§ **DATA UNDER STUDY**:
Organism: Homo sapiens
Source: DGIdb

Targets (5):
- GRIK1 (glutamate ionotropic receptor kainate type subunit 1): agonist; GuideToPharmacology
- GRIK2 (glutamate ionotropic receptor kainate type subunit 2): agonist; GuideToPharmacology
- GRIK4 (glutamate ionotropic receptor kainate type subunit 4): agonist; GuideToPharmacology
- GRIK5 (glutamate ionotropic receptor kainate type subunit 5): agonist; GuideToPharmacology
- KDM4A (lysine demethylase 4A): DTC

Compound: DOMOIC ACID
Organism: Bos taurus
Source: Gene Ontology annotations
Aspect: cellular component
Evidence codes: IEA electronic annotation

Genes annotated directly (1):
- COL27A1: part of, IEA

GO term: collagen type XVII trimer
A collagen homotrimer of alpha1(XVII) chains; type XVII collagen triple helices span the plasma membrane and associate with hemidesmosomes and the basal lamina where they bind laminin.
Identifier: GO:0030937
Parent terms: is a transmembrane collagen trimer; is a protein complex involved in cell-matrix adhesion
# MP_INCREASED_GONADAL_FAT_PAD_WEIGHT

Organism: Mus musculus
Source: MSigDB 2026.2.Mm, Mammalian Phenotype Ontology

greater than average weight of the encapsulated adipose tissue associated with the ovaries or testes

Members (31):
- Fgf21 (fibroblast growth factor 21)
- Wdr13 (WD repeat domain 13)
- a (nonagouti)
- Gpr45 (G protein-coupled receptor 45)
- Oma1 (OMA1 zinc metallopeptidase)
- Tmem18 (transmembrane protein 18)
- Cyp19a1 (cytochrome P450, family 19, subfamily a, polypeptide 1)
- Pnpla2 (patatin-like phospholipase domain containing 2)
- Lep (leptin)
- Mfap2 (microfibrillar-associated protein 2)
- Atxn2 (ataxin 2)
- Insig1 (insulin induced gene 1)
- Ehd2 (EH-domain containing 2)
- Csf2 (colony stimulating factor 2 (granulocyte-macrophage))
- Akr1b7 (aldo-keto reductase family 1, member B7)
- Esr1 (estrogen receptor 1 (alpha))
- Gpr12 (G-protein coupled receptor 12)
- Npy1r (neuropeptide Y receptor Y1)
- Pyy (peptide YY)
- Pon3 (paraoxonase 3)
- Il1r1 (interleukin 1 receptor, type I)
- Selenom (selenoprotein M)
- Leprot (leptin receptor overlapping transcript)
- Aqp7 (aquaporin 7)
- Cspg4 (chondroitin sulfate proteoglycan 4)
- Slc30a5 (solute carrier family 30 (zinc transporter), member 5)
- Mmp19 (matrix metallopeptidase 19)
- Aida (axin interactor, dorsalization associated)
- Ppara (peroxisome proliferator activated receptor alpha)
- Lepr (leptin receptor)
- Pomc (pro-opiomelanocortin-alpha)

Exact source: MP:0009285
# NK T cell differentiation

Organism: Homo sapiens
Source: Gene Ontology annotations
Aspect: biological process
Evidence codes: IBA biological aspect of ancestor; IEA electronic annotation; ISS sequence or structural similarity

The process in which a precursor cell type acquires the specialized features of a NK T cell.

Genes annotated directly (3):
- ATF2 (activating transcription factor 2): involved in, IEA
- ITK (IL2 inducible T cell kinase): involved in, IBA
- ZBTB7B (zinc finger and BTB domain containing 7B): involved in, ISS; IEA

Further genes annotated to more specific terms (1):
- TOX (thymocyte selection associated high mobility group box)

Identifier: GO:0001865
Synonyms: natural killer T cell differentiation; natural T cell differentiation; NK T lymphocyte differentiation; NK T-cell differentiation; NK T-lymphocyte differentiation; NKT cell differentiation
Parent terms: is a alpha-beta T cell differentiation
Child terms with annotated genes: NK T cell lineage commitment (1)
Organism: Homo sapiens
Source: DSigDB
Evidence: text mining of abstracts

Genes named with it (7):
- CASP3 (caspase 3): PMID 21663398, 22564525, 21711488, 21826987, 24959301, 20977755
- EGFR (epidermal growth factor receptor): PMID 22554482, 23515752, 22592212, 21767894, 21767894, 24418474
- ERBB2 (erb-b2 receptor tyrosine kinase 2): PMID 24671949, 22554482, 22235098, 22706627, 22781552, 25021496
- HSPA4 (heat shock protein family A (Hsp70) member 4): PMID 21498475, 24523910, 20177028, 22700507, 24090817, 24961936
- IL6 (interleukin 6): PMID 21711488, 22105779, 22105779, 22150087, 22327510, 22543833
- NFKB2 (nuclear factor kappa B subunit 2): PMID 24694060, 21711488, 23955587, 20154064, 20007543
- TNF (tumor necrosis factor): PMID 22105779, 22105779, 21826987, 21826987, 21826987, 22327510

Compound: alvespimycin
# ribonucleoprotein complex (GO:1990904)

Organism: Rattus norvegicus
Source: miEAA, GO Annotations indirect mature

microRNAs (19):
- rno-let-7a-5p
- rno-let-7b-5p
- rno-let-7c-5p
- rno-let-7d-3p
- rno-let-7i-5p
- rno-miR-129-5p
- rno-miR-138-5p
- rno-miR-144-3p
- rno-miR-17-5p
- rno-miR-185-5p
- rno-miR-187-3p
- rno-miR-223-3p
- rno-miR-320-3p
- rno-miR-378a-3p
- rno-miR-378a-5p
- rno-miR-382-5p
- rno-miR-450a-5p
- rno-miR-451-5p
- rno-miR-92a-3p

§ **THE TASK**: Could you write out all the data exactly as it is given?

§ **SOLUTION TO THE PROBLEM**:
Organism: Homo sapiens
Source: DGIdb

Targets (5):
- GRIK1 (glutamate ionotropic receptor kainate type subunit 1): agonist; GuideToPharmacology
- GRIK2 (glutamate ionotropic receptor kainate type subunit 2): agonist; GuideToPharmacology
- GRIK4 (glutamate ionotropic receptor kainate type subunit 4): agonist; GuideToPharmacology
- GRIK5 (glutamate ionotropic receptor kainate type subunit 5): agonist; GuideToPharmacology
- KDM4A (lysine demethylase 4A): DTC

Compound: DOMOIC ACID
Organism: Bos taurus
Source: Gene Ontology annotations
Aspect: cellular component
Evidence codes: IEA electronic annotation

Genes annotated directly (1):
- COL27A1: part of, IEA

GO term: collagen type XVII trimer
A collagen homotrimer of alpha1(XVII) chains; type XVII collagen triple helices span the plasma membrane and associate with hemidesmosomes and the basal lamina where they bind laminin.
Identifier: GO:0030937
Parent terms: is a transmembrane collagen trimer; is a protein complex involved in cell-matrix adhesion
# MP_INCREASED_GONADAL_FAT_PAD_WEIGHT

Organism: Mus musculus
Source: MSigDB 2026.2.Mm, Mammalian Phenotype Ontology

greater than average weight of the encapsulated adipose tissue associated with the ovaries or testes

Members (31):
- Fgf21 (fibroblast growth factor 21)
- Wdr13 (WD repeat domain 13)
- a (nonagouti)
- Gpr45 (G protein-coupled receptor 45)
- Oma1 (OMA1 zinc metallopeptidase)
- Tmem18 (transmembrane protein 18)
- Cyp19a1 (cytochrome P450, family 19, subfamily a, polypeptide 1)
- Pnpla2 (patatin-like phospholipase domain containing 2)
- Lep (leptin)
- Mfap2 (microfibrillar-associated protein 2)
- Atxn2 (ataxin 2)
- Insig1 (insulin induced gene 1)
- Ehd2 (EH-domain containing 2)
- Csf2 (colony stimulating factor 2 (granulocyte-macrophage))
- Akr1b7 (aldo-keto reductase family 1, member B7)
- Esr1 (estrogen receptor 1 (alpha))
- Gpr12 (G-protein coupled receptor 12)
- Npy1r (neuropeptide Y receptor Y1)
- Pyy (peptide YY)
- Pon3 (paraoxonase 3)
- Il1r1 (interleukin 1 receptor, type I)
- Selenom (selenoprotein M)
- Leprot (leptin receptor overlapping transcript)
- Aqp7 (aquaporin 7)
- Cspg4 (chondroitin sulfate proteoglycan 4)
- Slc30a5 (solute carrier family 30 (zinc transporter), member 5)
- Mmp19 (matrix metallopeptidase 19)
- Aida (axin interactor, dorsalization associated)
- Ppara (peroxisome proliferator activated receptor alpha)
- Lepr (leptin receptor)
- Pomc (pro-opiomelanocortin-alpha)

Exact source: MP:0009285
# NK T cell differentiation

Organism: Homo sapiens
Source: Gene Ontology annotations
Aspect: biological process
Evidence codes: IBA biological aspect of ancestor; IEA electronic annotation; ISS sequence or structural similarity

The process in which a precursor cell type acquires the specialized features of a NK T cell.

Genes annotated directly (3):
- ATF2 (activating transcription factor 2): involved in, IEA
- ITK (IL2 inducible T cell kinase): involved in, IBA
- ZBTB7B (zinc finger and BTB domain containing 7B): involved in, ISS; IEA

Further genes annotated to more specific terms (1):
- TOX (thymocyte selection associated high mobility group box)

Identifier: GO:0001865
Synonyms: natural killer T cell differentiation; natural T cell differentiation; NK T lymphocyte differentiation; NK T-cell differentiation; NK T-lymphocyte differentiation; NKT cell differentiation
Parent terms: is a alpha-beta T cell differentiation
Child terms with annotated genes: NK T cell lineage commitment (1)
Organism: Homo sapiens
Source: DSigDB
Evidence: text mining of abstracts

Genes named with it (7):
- CASP3 (caspase 3): PMID 21663398, 22564525, 21711488, 21826987, 24959301, 20977755
- EGFR (epidermal growth factor receptor): PMID 22554482, 23515752, 22592212, 21767894, 21767894, 24418474
- ERBB2 (erb-b2 receptor tyrosine kinase 2): PMID 24671949, 22554482, 22235098, 22706627, 22781552, 25021496
- HSPA4 (heat shock protein family A (Hsp70) member 4): PMID 21498475, 24523910, 20177028, 22700507, 24090817, 24961936
- IL6 (interleukin 6): PMID 21711488, 22105779, 22105779, 22150087, 22327510, 22543833
- NFKB2 (nuclear factor kappa B subunit 2): PMID 24694060, 21711488, 23955587, 20154064, 20007543
- TNF (tumor necrosis factor): PMID 22105779, 22105779, 21826987, 21826987, 21826987, 22327510

Compound: alvespimycin
# ribonucleoprotein complex (GO:1990904)

Organism: Rattus norvegicus
Source: miEAA, GO Annotations indirect mature

microRNAs (19):
- rno-let-7a-5p
- rno-let-7b-5p
- rno-let-7c-5p
- rno-let-7d-3p
- rno-let-7i-5p
- rno-miR-129-5p
- rno-miR-138-5p
- rno-miR-144-3p
- rno-miR-17-5p
- rno-miR-185-5p
- rno-miR-187-3p
- rno-miR-223-3p
- rno-miR-320-3p
- rno-miR-378a-3p
- rno-miR-378a-5p
- rno-miR-382-5p
- rno-miR-450a-5p
- rno-miR-451-5p
- rno-miR-92a-3p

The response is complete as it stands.